═════ DATA SUPPLIED ═════

MAR01204 | 5-oxo-12(S)-hydroxy-eicosa-(8E,10E,14Z)-trienoyl-CoA + O2 -> 5-oxo-12(S)-hydroxy-eicosa-(2E,8E,10E,14Z)-tetraenoyl-CoA + H2O2 | mitochondria | 1.3.3.6 | ACOX3 or ACOX1 | 7649996
MAR01206 | 5-oxo-12(S)-hydroxy-eicosa-(2E,8E,10E,14Z)-tetraenoyl-CoA + H2O -> 3(S),12(S)-dihydroxy-5-oxo-eicosa-(8E,10E,14Z)-trienoyl-CoA | mitochondria | 4.2.1.17 | HADHA and EHHADH and ECHS1 | 7649996
MAR01208 | 3(S),12(S)-dihydroxy-5-oxo-eicosa-(8E,10E,14Z)-trienoyl-CoA + NAD+ -> 3,5-dioxo-12(S)-hydroxy-eicosa-(8E,10E,14Z)-trienoyl-CoA + H+ + NADH | mitochondria | 1.1.1.35, 1.1.1.211 | HSD17B10 and HADHA and HADH | 7649996
MAR01210 | 3,5-dioxo-12(S)-hydroxy-eicosa-(8E,10E,14Z)-trienoyl-CoA + CoA -> 3-oxo-10(S)-hydroxy-octadeca-(6E,8E,12Z)-trienoyl-CoA + acetyl-CoA | mitochondria | 2.3.1.16, 1.1.1.211 | HADHA and HADHB and ACAA2 | 7649996
MAR01212 | 3-oxo-10(S)-hydroxy-octadeca-(6E,8E,12Z)-trienoyl-CoA + H2O -> 3-oxo-10(S)-hydroxy-octadeca-(6E,8E,12Z)-trienoate + CoA + H+ | mitochondria | 3.1.2.2 | ACOT7 or ACOT2 or BAAT or ACOT4 or ACOT1 or ACOT6 | 11673457
MAR01205 | 5-oxo-12(S)-hydroxy-eicosa-(8E,10E,14Z)-trienoyl-CoA + O2 -> 5-oxo-12(S)-hydroxy-eicosa-(2E,8E,10E,14Z)-tetraenoyl-CoA + H2O2 | peroxisome | 1.3.3.6 | ACOX3 or ACOX1 | 7649996
MAR01207 | 5-oxo-12(S)-hydroxy-eicosa-(2E,8E,10E,14Z)-tetraenoyl-CoA + H2O -> 3(S),12(S)-dihydroxy-5-oxo-eicosa-(8E,10E,14Z)-trienoyl-CoA | peroxisome | 4.2.1.17 | HADHA and EHHADH and ECI1 and ECI2 | 7649996
MAR01209 | 3(S),12(S)-dihydroxy-5-oxo-eicosa-(8E,10E,14Z)-trienoyl-CoA + NAD+ -> 3,5-dioxo-12(S)-hydroxy-eicosa-(8E,10E,14Z)-trienoyl-CoA + H+ + NADH | peroxisome | 1.1.1.35, 1.1.1.211 | ACAA1 and EHHADH and HSD17B4 | 7649996
MAR01211 | 3,5-dioxo-12(S)-hydroxy-eicosa-(8E,10E,14Z)-trienoyl-CoA + CoA -> 3-oxo-10(S)-hydroxy-octadeca-(6E,8E,12Z)-trienoyl-CoA + acetyl-CoA | peroxisome | 2.3.1.16 | ACAA1 and MYO5B | 7649996
MAR01213 | 3-oxo-10(S)-hydroxy-octadeca-(6E,8E,12Z)-trienoyl-CoA + H2O -> 3-oxo-10(S)-hydroxy-octadeca-(6E,8E,12Z)-trienoate + CoA + H+ | peroxisome | 3.1.2.2 | ACOT7 or ACOT2 or BAAT or ACOT4 or ACOT1 or ACOT6 | 11673457
MAR01245 | 20-COOH-10,11-dihydro-LTB4 + NADP+ -> 20-COOH-LTB4 + H+ + NADPH | mitochondria | 1.1.1.184 | DHRS4 or CBR1 or CBR3 | 9862787, 8847485
MAR01133 | 20-COOH-LTB4 + 2 H+ + NADH -> 20-oxo-LTB4 + H2O + NAD+ | mitochondria | 1.2.1.3 | ALDH3A2 or ALDH2 or ALDH1B1 or ALDH9A1 or ALDH7A1 | 9799565, 9862787, 11368003 Closed in the default model.
MAR01247 | 20-COOH-LTB4 + CoA + FAD + H2O + NAD+ -> 18-COOH-LTB4 + acetyl-CoA + FADH2 + H+ + NADH | mitochondria | - | - | -
MAR01249 | 20-COOH-LTB4 + ATP + CoA <-> 20-CoA-20-oxo-LTB4 + AMP + PPi | mitochondria | 6.2.1.3 | ACSL4 or ACSBG1 or ACSL3 or ACSBG2 or SLC27A2 or ACSL1 or ACSL6 or ACSL5 or MEIKIN | 9784915
MAR01253 | 20-CoA-20-oxo-LTB4 + O2 -> (18E)-20-oxo-20-CoA-LTB4 + H2O2 | mitochondria | 1.3.3.6 | ACOX3 or ACOX1 | 12054595
MAR01255 | (18E)-20-oxo-20-CoA-LTB4 + H2O -> 20-CoA-20-oxo-18r-hydroxy-LTB4 | mitochondria | 4.2.1.17 | HADHA and EHHADH and ECHS1 | 12054595
MAR01257 | 20-CoA-20-oxo-18r-hydroxy-LTB4 + NAD+ -> 18,20-dioxo-20-CoA-LTB4 + H+ + NADH | mitochondria | 1.1.1.35, 1.1.1.211 | HSD17B10 and HADHA and HADH | 12054595
MAR01259 | 18,20-dioxo-20-CoA-LTB4 + CoA -> 18-CoA-18-oxo-dinor-LTB4 + acetyl-CoA | mitochondria | 2.3.1.16, 1.1.1.211 | HADHA and HADHB and ACAA2 | 12054595
MAR01261 | 18-CoA-18-oxo-dinor-LTB4 + H2O -> CoA + H+ + omega-carboxy-trinor-LTB4 | mitochondria | 3.1.2.2 | ACOT7 or ACOT2 or BAAT or ACOT4 or ACOT1 or ACOT6 | 11673457
MAR01246 | 20-COOH-10,11-dihydro-LTB4 + NADP+ -> 20-COOH-LTB4 + H+ + NADPH | peroxisome | 1.1.1.184 | DHRS4 or CBR1 or CBR3 | 9862787, 8847485 Closed in the default model.
MAR01251 | 20-COOH-LTB4 + ATP + CoA <-> 20-CoA-20-oxo-LTB4 + AMP + PPi | peroxisome | 6.2.1.3 | ACSL4 or ACSBG1 or ACSL3 or ACSBG2 or SLC27A2 or ACSL1 or ACSL6 or ACSL5 or MEIKIN | 9784915
MAR01254 | 20-CoA-20-oxo-LTB4 + O2 -> (18E)-20-oxo-20-CoA-LTB4 + H2O2 | peroxisome | 1.3.3.6 | ACOX3 or ACOX1 | 12054595
MAR01256 | (18E)-20-oxo-20-CoA-LTB4 + H2O -> 20-CoA-20-oxo-18r-hydroxy-LTB4 | peroxisome | 4.2.1.17 | HADHA and EHHADH and ECI1 and ECI2 | 12054595
MAR01258 | 20-CoA-20-oxo-18r-hydroxy-LTB4 + NAD+ -> 18,20-dioxo-20-CoA-LTB4 + H+ + NADH | peroxisome | 1.1.1.35, 1.1.1.211 | ACAA1 and EHHADH and HSD17B4 | 12054595
MAR01260 | 18,20-dioxo-20-CoA-LTB4 + CoA -> 18-CoA-18-oxo-dinor-LTB4 + acetyl-CoA | peroxisome | 2.3.1.16 | ACAA1 and MYO5B | 12054595
MAR01262 | 18-CoA-18-oxo-dinor-LTB4 + H2O -> CoA + H+ + omega-carboxy-trinor-LTB4 | peroxisome | 3.1.2.2 | ACOT7 or ACOT2 or BAAT or ACOT4 or ACOT1 or ACOT6 | 11673457
MAR01250 | 20-COOH-LTB4 + ATP + CoA -> 20-CoA-20-oxo-LTB4 + AMP + PPi | endoplasmic reticulum | 6.2.1.3 | ACSL4 or ACSBG1 or ACSL3 or ACSBG2 or SLC27A2 or ACSL1 or ACSL6 or ACSL5 or MEIKIN | 9784915 Closed in the default model.
MAR01263 | 10,11-dihydro-LTB4-CoA + AMP + PPi -> 10,11-dihydro-LTB4 + ATP + CoA | cytosol | 6.2.1.3 | ACSL4 or ACSBG1 or ACSL3 or ACSBG2 or SLC27A2 or ACSL1 or ACSL6 or ACSL5 or MEIKIN | 9784915 Closed in the default model.
MAR01264 | 10,11-dihydro-LTB4-CoA + AMP + PPi -> 10,11-dihydro-LTB4 + ATP + CoA | mitochondria | 6.2.1.3 | ACSL4 or ACSBG1 or ACSL3 or ACSBG2 or SLC27A2 or ACSL1 or ACSL6 or ACSL5 or MEIKIN | 9784915 Closed in the default model.
MAR01265 | 10,11-dihydro-LTB4-CoA + AMP + PPi -> 10,11-dihydro-LTB4 + ATP + CoA | endoplasmic reticulum | 6.2.1.3 | ACSL4 or ACSBG1 or ACSL3 or ACSBG2 or SLC27A2 or ACSL1 or ACSL6 or ACSL5 or MEIKIN | 9784915 Closed in the default model.
MAR01235 | 10,11-dihydro-LTB4 + H+ + NADPH + O2 -> 20-OH-10,11-dihydro-LTB4 + H2O + NADP+ | endoplasmic reticulum | 1.14.13.30 | CYP4F11 or CYP4F22 or CYP4F2 or CYP4F8 or CYP4F3 | 9862787, 8244977 Closed in the default model.
MAR01237 | 20-OH-10,11-dihydro-LTB4 + H+ + NADPH + O2 -> 10,11-dihydro-20-dihydroxy-LTB4 + H2O + NADP+ | endoplasmic reticulum | 1.14.13.30 | CYP4F11 or CYP4F22 or CYP4F2 or CYP4F8 or CYP4F3 | 9862787, 8244977 Closed in the default model.
MAR01239 | 10,11-dihydro-20-dihydroxy-LTB4 + H+ + NADPH + O2 -> 10,11-dihydro-20-trihydroxy-LTB4 + H2O + NADP+ | endoplasmic reticulum | 1.14.13.30 | CYP4F11 or CYP4F22 or CYP4F2 or CYP4F8 or CYP4F3 | 9862787, 8244977 Closed in the default model.
MAR01266 | 10,11-dihydro-LTB4-CoA + AMP + PPi -> 10,11-dihydro-LTB4 + ATP + CoA | peroxisome | 6.2.1.3 | ACSL4 or ACSBG1 or ACSL3 or ACSBG2 or SLC27A2 or ACSL1 or ACSL6 or ACSL5 or MEIKIN | 9784915 Closed in the default model.
MAR01270 | 10,11-dihydro-LTB4-CoA + O2 -> 5(S),12(R)-dihydroxy-eicosa-2,8-trans-6,14-cis-tetraenoyl-CoA + H2O2 | mitochondria | 1.3.3.6 | ACOX3 or ACOX1 | 11368003, 9862787
MAR01272 | 5(S),12(R)-dihydroxy-eicosa-2,8-trans-6,14-cis-tetraenoyl-CoA + H2O -> 3(S),5(S),12(R)-trihydroxy-eicosa-8-trans-6,14-cis-trienoyl-CoA | mitochondria | 4.2.1.17 | HADHA and EHHADH and ECHS1 | 11368003, 9862787
MAR01274 | 3(S),5(S),12(R)-trihydroxy-eicosa-8-trans-6,14-cis-trienoyl-CoA + NAD+ -> 3-oxo-5(S),12(R)-dihydroxy-eicosa-8-trans-6,14-cis-trienoyl-CoA + H+ + NADH | mitochondria | 1.1.1.35, 1.1.1.211 | HSD17B10 and HADHA and HADH | 11368003, 9862787
MAR01276 | 3-oxo-5(S),12(R)-dihydroxy-eicosa-8-trans-6,14-cis-trienoyl-CoA + CoA -> 3(S),10(R)-OH-octadeca-6-trans-4,12-cis-trienoyl-CoA + acetyl-CoA | mitochondria | 2.3.1.16, 1.1.1.211 | HADHA and HADHB and ACAA2 | 9862787, 11368003
MAR01278 | 3(S),10(R)-OH-octadeca-6-trans-4,12-cis-trienoyl-CoA + H2O -> 3(S),10(R)-OH-octadeca-6-trans-4,12-cis-trienoate + CoA + H+ | mitochondria | 3.1.2.2 | ACOT7 or ACOT2 or BAAT or ACOT4 or ACOT1 or ACOT6 | 11673457
MAR01271 | 10,11-dihydro-LTB4-CoA + O2 -> 5(S),12(R)-dihydroxy-eicosa-2,8-trans-6,14-cis-tetraenoyl-CoA + H2O2 | peroxisome | 1.3.3.6 | ACOX3 or ACOX1 | 11368003, 9862787
MAR01273 | 5(S),12(R)-dihydroxy-eicosa-2,8-trans-6,14-cis-tetraenoyl-CoA + H2O -> 3(S),5(S),12(R)-trihydroxy-eicosa-8-trans-6,14-cis-trienoyl-CoA | peroxisome | 4.2.1.17 | HADHA and EHHADH and ECI1 and ECI2 | 11368003, 9862787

═════

TASK INSTRUCTIONS: Reading through the records above, report each line in which the string "tetraenoyl" is found.

SOLVED EXERCISE:
MAR01204 | 5-oxo-12(S)-hydroxy-eicosa-(8E,10E,14Z)-trienoyl-CoA + O2 -> 5-oxo-12(S)-hydroxy-eicosa-(2E,8E,10E,14Z)-tetraenoyl-CoA + H2O2 | mitochondria | 1.3.3.6 | ACOX3 or ACOX1 | 7649996
MAR01206 | 5-oxo-12(S)-hydroxy-eicosa-(2E,8E,10E,14Z)-tetraenoyl-CoA + H2O -> 3(S),12(S)-dihydroxy-5-oxo-eicosa-(8E,10E,14Z)-trienoyl-CoA | mitochondria | 4.2.1.17 | HADHA and EHHADH and ECHS1 | 7649996
MAR01205 | 5-oxo-12(S)-hydroxy-eicosa-(8E,10E,14Z)-trienoyl-CoA + O2 -> 5-oxo-12(S)-hydroxy-eicosa-(2E,8E,10E,14Z)-tetraenoyl-CoA + H2O2 | peroxisome | 1.3.3.6 | ACOX3 or ACOX1 | 7649996
MAR01207 | 5-oxo-12(S)-hydroxy-eicosa-(2E,8E,10E,14Z)-tetraenoyl-CoA + H2O -> 3(S),12(S)-dihydroxy-5-oxo-eicosa-(8E,10E,14Z)-trienoyl-CoA | peroxisome | 4.2.1.17 | HADHA and EHHADH and ECI1 and ECI2 | 7649996
MAR01270 | 10,11-dihydro-LTB4-CoA + O2 -> 5(S),12(R)-dihydroxy-eicosa-2,8-trans-6,14-cis-tetraenoyl-CoA + H2O2 | mitochondria | 1.3.3.6 | ACOX3 or ACOX1 | 11368003, 9862787
MAR01272 | 5(S),12(R)-dihydroxy-eicosa-2,8-trans-6,14-cis-tetraenoyl-CoA + H2O -> 3(S),5(S),12(R)-trihydroxy-eicosa-8-trans-6,14-cis-trienoyl-CoA | mitochondria | 4.2.1.17 | HADHA and EHHADH and ECHS1 | 11368003, 9862787
MAR01271 | 10,11-dihydro-LTB4-CoA + O2 -> 5(S),12(R)-dihydroxy-eicosa-2,8-trans-6,14-cis-tetraenoyl-CoA + H2O2 | peroxisome | 1.3.3.6 | ACOX3 or ACOX1 | 11368003, 9862787
MAR01273 | 5(S),12(R)-dihydroxy-eicosa-2,8-trans-6,14-cis-tetraenoyl-CoA + H2O -> 3(S),5(S),12(R)-trihydroxy-eicosa-8-trans-6,14-cis-trienoyl-CoA | peroxisome | 4.2.1.17 | HADHA and EHHADH and ECI1 and ECI2 | 11368003, 9862787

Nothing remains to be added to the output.